EAGER: Collaborative Research: Examining Links Between Innovation and Economic Development Using Business R&D and Innovation Survey Microdata
University Of Illinois At Urbana-Champaign, Urbana IL
Investigators
Abstract
This Early-Concept Grant for Exploratory Research (EAGER) will support a project that will use Business R&D and Innovation Survey (BRDIS) microdata to test whether innovation results in job growth and whether particular types of innovation and industries generate more growth than others. The project will provide information and insights regarding the linkages between innovation and economic development by identifying the impact of specific types of innovative activities on industry-level growth in output and employment. Project results will provide information about the relative contribution of different types of technological, product, and process innovations to employment growth. Because the investigators will evaluate the role that industry characteristics play in converting innovation into economic outcomes, the project will provide framework for relating research on innovation to the goal of economic development. By distinguishing a variety of relationships among types of innovation, types of industries, and economic development, the project will help to adjust and expand innovation policies currently focused on high-technology sectors. The investigators will conduct statistical analyses of a range of distinctive valuables in the BRDIS database developed by the U.S. Bureau of the Census, including variables that deal with prototyping, product innovation, process innovation, and other innovation activities.
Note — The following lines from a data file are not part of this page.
One subsystem of Shewanella_oneidensis_MR-1_SEED_model (yw595/SEED), a genome-scale metabolic model of Shewanella oneidensis: 8 reactions and 7 genes.

1. D-Glucose-6-phosphate ketol-isomerase, EC 5.3.1.9
   D-glucose-6-phosphate <-> D-fructose-6-phosphate  (cytosol)
   Genes: peg.3235

2. L-Glutamine:D-fructose-6-phosphate aminotransferase (hexose, EC 2.6.1.16
   L-Glutamine + D-fructose-6-phosphate <-> L-Glutamate + D-Glucosamine phosphate  (cytosol)
   Genes: peg.4307

3. beta-D-Glucose 6-phosphate ketol-isomerase, EC 5.3.1.9
   beta-D-Glucose 6-phosphate <-> D-fructose-6-phosphate  (cytosol)
   Genes: peg.3235

4. D-Glucose-6-phosphate:NADP+ 1-oxoreductase, EC 1.1.1.363, 1.1.1.49
   NADP + D-glucose-6-phosphate <-> NADPH + H+ + 6-phospho-D-glucono-1-5-lactone  (cytosol)
   Genes: peg.2256

5. D-Fructose-1,6-bisphosphate D-glyceraldehyde-3-phosphate-lyase, EC 4.1.2.13
   D-fructose-1,6-bisphosphate <-> Glycerone-phosphate + Glyceraldehyde3-phosphate  (cytosol)
   Genes: peg.870

6. 2-dehydro-3-deoxy-D-gluconate-6-phosphate, EC 4.1.2.-, 4.1.2.14
   2-Keto-3-deoxy-6-phosphogluconate <-> Pyruvate + Glyceraldehyde3-phosphate  (cytosol)
   Genes: peg.2253

7. 6-Phospho-D-gluconate hydro-lyase, EC 4.2.1.12
   6-Phospho-D-gluconate -> H2O + 2-Keto-3-deoxy-6-phosphogluconate  (cytosol)
   Genes: peg.2254

8. 6-Phospho-D-gluconate:NADP+ 2-oxidoreductase (decarboxylating), EC 1.1.1.351, 1.1.1.44
   NADP + 6-Phospho-D-gluconate -> NADPH + CO2 + D-Ribulose5-phosphate  (cytosol)
   Genes: peg.1736

Genes: peg.3235, peg.2256, peg.870, peg.4307, peg.2254, peg.1736, peg.2253

Subsystem: Formaldehyde assimilation: Ribulose monophosphate pathway
  Chitin <=> Chitobiose. Chitin + H2O <=> Chitobiose + Chitin (R02334, EC 3.2.1.14). Catalysed by chitinase: FQS62_002970, FQS62_015685.
  Chitobiose <=> N-Acetyl-D-glucosamine. Chitobiose + H2O <=> 2 N-Acetyl-D-glucosamine (R00022, EC 3.2.1.52). Catalysed by beta-N-acetylhexosaminidase: nagZ (FQS62_016490); hexosaminidase: FQS62_018935.
  Uroporphyrinogen I <=> Coproporphyrinogen I. Uroporphyrinogen I <=> Coproporphyrinogen I + 4 CO2 (R04972, EC 4.1.1.37). Catalysed by uroporphyrinogen decarboxylase: hemE.
  Heme <=> Heme O. Heme + H2O + trans,trans-Farnesyl diphosphate <=> Heme O + Diphosphate (R07411, EC 2.5.1.141). Catalysed by heme o synthase: cyoE (FQS62_001840).
  Heme O <=> Heme A. Heme O + H2O + 2 Acceptor <=> Heme A + 2 Reduced acceptor (R07412, EC 1.17.99.9). Catalysed by heme a synthase: FQS62_001835.
  Hydroxyproline <=> L-1-Pyrroline-3-hydroxy-5-carboxylate. Hydroxyproline + NAD+ <=> L-1-Pyrroline-3-hydroxy-5-carboxylate + NADH + H+ (R03291, EC 1.5.1.2). Catalysed by pyrroline-5-carboxylate reductase: proC.
  Hydroxyproline <=> L-1-Pyrroline-3-hydroxy-5-carboxylate. Hydroxyproline + NADP+ <=> L-1-Pyrroline-3-hydroxy-5-carboxylate + NADPH + H+ (R03293, EC 1.5.1.2). Catalysed by pyrroline-5-carboxylate reductase: proC.
  alpha-D-Ribose 1-phosphate <=> D-Ribose 5-phosphate (R01057, EC 5.4.2.2). Catalysed by phosphomannomutase / phosphoglucomutase: FQS62_001615, FQS62_002840.
  UMP <=> UTP. UTP + H2O <=> UMP + Diphosphate (R00662, EC 3.6.1.9, 3.6.1.-). Catalysed by nucleoside triphosphate diphosphatase: mazG; nucleoside triphosphate pyrophosphatase: FQS62_016155; UTP pyrophosphatase: FQS62_016395.
  UMP <=> Uridine. UMP + H2O <=> Uridine + Orthophosphate (R00963, EC 3.1.3.5). Catalysed by 5'-nucleotidase: FQS62_014620; 5'/3'-nucleotidase: surE.
  UMP <=> Uracil. UMP + Diphosphate <=> Uracil + 5-Phospho-alpha-D-ribose 1-diphosphate (R00966, EC 2.4.2.9). Catalysed by uracil phosphoribosyltransferase: upp (FQS62_008785).
  UMP <=> Uracil. UMP + H2O <=> Uracil + D-Ribose 5-phosphate (R12955, EC 3.2.2.10). Catalysed by pyrimidine/purine-5'-nucleotide nucleosidase: ppnN.
  Riboflavin <=> FMN. FMN + H2O <=> Riboflavin + Orthophosphate (R00548, EC 3.1.3.102, 3.1.3.2). Catalysed by acid phosphatase (class A): FQS62_000395; FMN hydrolase / 5-amino-6-(5-phospho-D-ribitylamino)uracil phosphatase: FQS62_001495.
  Thiamin diphosphate <=> Thiamin monophosphate. Thiamin diphosphate + H2O <=> Thiamin monophosphate + Orthophosphate (R00615, EC 3.6.1.-). Catalysed by ribosome biogenesis GTPase / thiamine phosphate phosphatase: rsgA.
  Thiamin diphosphate <=> Thiamin triphosphate. Thiamin diphosphate + ADP <=> Thiamin triphosphate + AMP (R11319, EC 2.7.4.3). Catalysed by adenylate kinase: FQS62_018270.
  1-Phosphatidyl-D-myo-inositol <=> Inositol 1-phosphate. 1-Phosphatidyl-D-myo-inositol + H2O <=> Inositol 1-phosphate + 1,2-Diacyl-sn-glycerol (R03332, EC 3.1.4.3). Catalysed by phospholipase C: FQS62_008445.
  Inositol 1-phosphate <=> myo-Inositol. Inositol 1-phosphate + H2O <=> myo-Inositol + Orthophosphate (R01185, EC 3.1.3.25). Catalysed by myo-inositol-1(or 4)-monophosphatase: FQS62_015365.
  Menaquinone <=> Menaquinol. Menaquinone + H+ + NADH <=> Menaquinol + NAD+ (R02964, EC 1.6.5.2). Catalysed by NAD(P)H dehydrogenase (quinone): FQS62_010200, FQS62_014055, FQS62_019965.
  2-Polyprenyl-6-methoxyphenol <=> 2-Polyprenyl-6-methoxy-1,4-benzoquinone. 2-Polyprenyl-6-methoxyphenol + Oxygen <=> 2-Polyprenyl-6-methoxy-1,4-benzoquinone + H2O (R08773, EC 1.14.13.-). Catalysed by 2-octaprenyl-6-methoxyphenol hydroxylase: ubiH.
  2-Polyprenyl-6-methoxy-1,4-benzoquinone <=> 2-Polyprenyl-3-methyl-6-methoxy-1,4-benzoquinone. 2-Polyprenyl-6-methoxy-1,4-benzoquinone + S-Adenosyl-L-methionine <=> 2-Polyprenyl-3-methyl-6-methoxy-1,4-benzoquinone + S-Adenosyl-L-homocysteine (R08774). Catalysed by demethylmenaquinone methyltransferase / 2-methoxy-6-polyprenyl-1,4-benzoquinol methylase: ubiE.
  2-Polyprenyl-3-methyl-6-methoxy-1,4-benzoquinone <=> 2-Polyprenyl-3-methyl-5-hydroxy-6-methoxy-1,4-benzoquinone. 2-Polyprenyl-3-methyl-6-methoxy-1,4-benzoquinone + Reduced acceptor + Oxygen <=> 2-Polyprenyl-3-methyl-5-hydroxy-6-methoxy-1,4-benzoquinone + Acceptor + H2O (R08775, EC 1.14.13.-). Catalysed by 3-demethoxyubiquinol 3-hydroxylase: FQS62_003685; 3-demethoxyubiquinol 3-hydroxylase: coq7.
  Links Ubiquinol and Ubiquinone. 2 Ubiquinol + Oxygen + 4 H+ <=> 2 Ubiquinone + 2 H2O + 4 H+ (R11325, EC 7.1.1.7). Catalysed by cytochrome bd ubiquinol oxidase subunit I: FQS62_011170, FQS62_015180, FQS62_021580; cytochrome bd ubiquinol oxidase subunit II: cydB (FQS62_011165), cydB (FQS62_015185), cydB (FQS62_021575).
  Links Ubiquinol and Ubiquinone. 2 Ubiquinol + Oxygen + 8 H+ <=> 2 Ubiquinone + 2 H2O + 8 H+ (R11335, EC 7.1.1.3). Catalysed by cytochrome o ubiquinol oxidase subunit II: cyoA (FQS62_006120), cyoA (FQS62_020760); cytochrome o ubiquinol oxidase subunit I: cyoB (FQS62_006125), cyoB (FQS62_020755).
  meso-2,6-Diaminoheptanedioate <=> UDP-N-acetylmuramoyl-L-alanyl-gamma-D-glutamyl-meso-2,6-diaminopimelate. ATP + UDP-N-acetylmuramoyl-L-alanyl-D-glutamate + meso-2,6-Diaminoheptanedioate <=> ADP + Orthophosphate + UDP-N-acetylmuramoyl-L-alanyl-gamma-D-glutamyl-meso-2,6-diaminopimelate (R02788, EC 6.3.2.13). Catalysed by UDP-N-acetylmuramoyl-L-alanyl-D-glutamate--2,6-diaminopimelate ligase: FQS62_003335.
  UDP-N-acetylmuramoyl-L-alanyl-gamma-D-glutamyl-meso-2,6-diaminopimelate <=> UDP-N-acetylmuramoyl-L-alanyl-D-glutamyl-6-carboxy-L-lysyl-D-alanyl-D-alanine. ATP + UDP-N-acetylmuramoyl-L-alanyl-gamma-D-glutamyl-meso-2,6-diaminopimelate + D-Alanyl-D-alanine <=> ADP + Orthophosphate + UDP-N-acetylmuramoyl-L-alanyl-D-glutamyl-6-carboxy-L-lysyl-D-alanyl-D-alanine (R04617, EC 6.3.2.10). Catalysed by UDP-N-acetylmuramoyl-tripeptide--D-alanyl-D-alanine ligase: FQS62_003340.
  UDP-N-acetylmuramoyl-L-alanyl-D-glutamyl-6-carboxy-L-lysyl-D-alanyl-D-alanine <=> Undecaprenyl-diphospho-N-acetylmuramoyl-L-alanyl-D-glutamyl-meso-2,6-diaminopimeloyl-D-alanyl-D-alanine. UDP-N-acetylmuramoyl-L-alanyl-D-glutamyl-6-carboxy-L-lysyl-D-alanyl-D-alanine + di-trans,poly-cis-Undecaprenyl phosphate <=> UMP + Undecaprenyl-diphospho-N-acetylmuramoyl-L-alanyl-D-glutamyl-meso-2,6-diaminopimeloyl-D-alanyl-D-alanine (R05630, EC 2.7.8.13). Catalysed by phospho-N-acetylmuramoyl-pentapeptide-transferase: mraY (FQS62_003345).
  Undecaprenyl-diphospho-N-acetylmuramoyl-L-alanyl-D-glutamyl-meso-2,6-diaminopimeloyl-D-alanyl-D-alanine <=> Undecaprenyl-diphospho-N-acetylmuramoyl-(N-acetylglucosamine)-L-alanyl-D-glutamyl-meso-2,6-diaminopimeloyl-D-alanyl-D-alanine. Undecaprenyl-diphospho-N-acetylmuramoyl-L-alanyl-D-glutamyl-meso-2,6-diaminopimeloyl-D-alanyl-D-alanine + UDP-N-acetyl-alpha-D-glucosamine <=> Undecaprenyl-diphospho-N-acetylmuramoyl-(N-acetylglucosamine)-L-alanyl-D-glutamyl-meso-2,6-diaminopimeloyl-D-alanyl-D-alanine + UDP (R05032, EC 2.4.1.227). Catalysed by UDP-N-acetylglucosamine--N-acetylmuramyl-(pentapeptide) pyrophosphoryl-undecaprenol N-acetylglucosamine transferase: murG (FQS62_003355).
  UDP-glucose <=> D-Glucose 1-phosphate. UDP-glucose + H2O <=> UMP + D-Glucose 1-phosphate (R00287, EC 3.6.1.9). Catalysed by nucleoside triphosphate diphosphatase: mazG.
  Sucrose <=> D-Glucose + D-Fructose. Sucrose + H2O <=> D-Fructose + D-Glucose (R00801, EC 3.2.1.20). Catalysed by alpha-glucosidase: FQS62_005495, FQS62_005505, FQS62_020875.
  UDP-glucose <=> alpha,alpha'-Trehalose 6-phosphate. UDP-glucose + alpha-D-Glucose 6-phosphate <=> UDP + alpha,alpha'-Trehalose 6-phosphate (R02737, EC 2.4.1.15). Catalysed by trehalose 6-phosphate synthase: otsA (FQS62_017530).
  alpha,alpha'-Trehalose 6-phosphate <=> alpha,alpha-Trehalose. alpha,alpha'-Trehalose 6-phosphate + H2O <=> alpha,alpha-Trehalose + Orthophosphate (R02778, EC 3.1.3.12). Catalysed by trehalose 6-phosphate phosphatase: otsB (FQS62_017520).
  Cellobiose <=> D-Glucose. Cellobiose + H2O <=> 2 D-Glucose (R00306, EC 3.2.1.21). Catalysed by beta-glucosidase: FQS62_001900, FQS62_012105, FQS62_013715.
  Cellodextrin <=> Cellobiose. Cellodextrin + (n-2) H2O <=> (n-2) D-Glucose + Cellobiose (R02887, EC 3.2.1.21). Catalysed by beta-glucosidase: FQS62_001900, FQS62_012105, FQS62_013715.
  beta-D-Glucoside <=> D-Glucose. beta-D-Glucoside + H2O <=> D-Glucose + ROH (R03527, EC 3.2.1.21). Catalysed by beta-glucosidase: FQS62_001900, FQS62_012105, FQS62_013715.
  O-Succinyl-L-homoserine <=> 2-Oxobutanoate. O-Succinyl-L-homoserine + H2O <=> 2-Oxobutanoate + Succinate + Ammonia (R00999, EC 2.5.1.48). Catalysed by cystathionine gamma-synthase: FQS62_016890.
  O-Succinyl-L-homoserine <=> L-Homocysteine. O-Succinyl-L-homoserine + Hydrogen sulfide <=> L-Homocysteine + Succinate (R01288, EC 2.5.1.48). Catalysed by cystathionine gamma-synthase: FQS62_016890.
AGORA2 Bifidobacterium breve MCC 1340: Glyoxylate and dicarboxylate metabolism
Organism: Bifidobacterium breve MCC 1340
4 reactions and 4 genes.

1. Formate Dehydrogenase (FDH), EC 1.2.1.2
   Formate + NAD+ -> CO2 + NADH  (cytosol)
   Genes: BBM1340_RS09255

2. Glyoxylate Oxidase (GLXO1)
   glyoxylate + H2O + NAD+ -> 2 H+ + NADH + oxalate(2-)  (cytosol)
   Genes: BBM1340_RS05585

3. lacaldehyde reductase (S-propane-1,2-diol forming) (LCARS), EC 1.1.1.77
   H+ + (S)-lactaldehyde + NADH <-> (S)-propane-1,2-diol + NAD+  (cytosol)
   Genes: BBM1340_RS01570

4. Phosphoglycolate Phosphatase (PGLYCP), EC 3.1.3.18
   2-phosphonatoglycolate(3-) + H2O -> glycolate + phosphate  (cytosol)
   Genes: BBM1340_RS07215
One subsystem of reduced_model_S3 (LewisLabUCSD/iCHO3K), a genome-scale metabolic model of an organism or community that the file does not name: 5 reactions and 10 genes.

- FAD + butanoyl-coa → FADH2 + crotonoyl-coa in the mitochondrion. Butanoyl-CoA:oxygen 2-oxidoreductase (EC 1.3.3.6, 1.3.8.1, 1.3.8.7), encoded by Acads or Acadm or Acadsb or Acad11 or Acad9.
- h2o + crotonoyl-coa ⇌ (r)-3-hydroxybutanoyl-coa(4-) in the mitochondrion. 3-hydroxybutyryl-CoA dehydratase, mitochondrial (EC 4.2.1.55), encoded by Echdc2.
- NAD+ + (r)-3-hydroxybutanoate ⇌ H+ + NADH + acetoacetate in the mitochondrion. (R)-3-Hydroxybutanoate:NAD+ oxidoreductase (EC 1.1.1.30), encoded by Bdh1 or Bdh1.
- FAD + 2-hydroxyglutarate → 2-oxoglutarate + FADH2 in the mitochondrion. 2-Hydroxyglutarate:(acceptor) 2-oxidoreductase (EC 1.1.99.2), encoded by L2hgdh or D2hgdh.
- H+ + NADH + 2-oxoglutarate → NAD+ + 2-hydroxyglutarate in the cytosol. HMR_0719, encoded by Phgdh.

Subsystem: BUTANOATE METABOLISM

They will conduct systematically test the many of the policy-relevant conclusions of existing case-study research, and they will extract industry-level innovation and employment indicators that can be used by other researchers. This EAGER-supported project responded to a Dear College Letter issued by the NSF Science of Science and Innovation Policy (SciSIP) Program designed to facilitate the use of STAR METRICS, NCSES, and other databases in order to evaluate relationships among science funding, employment, and outcome metrics.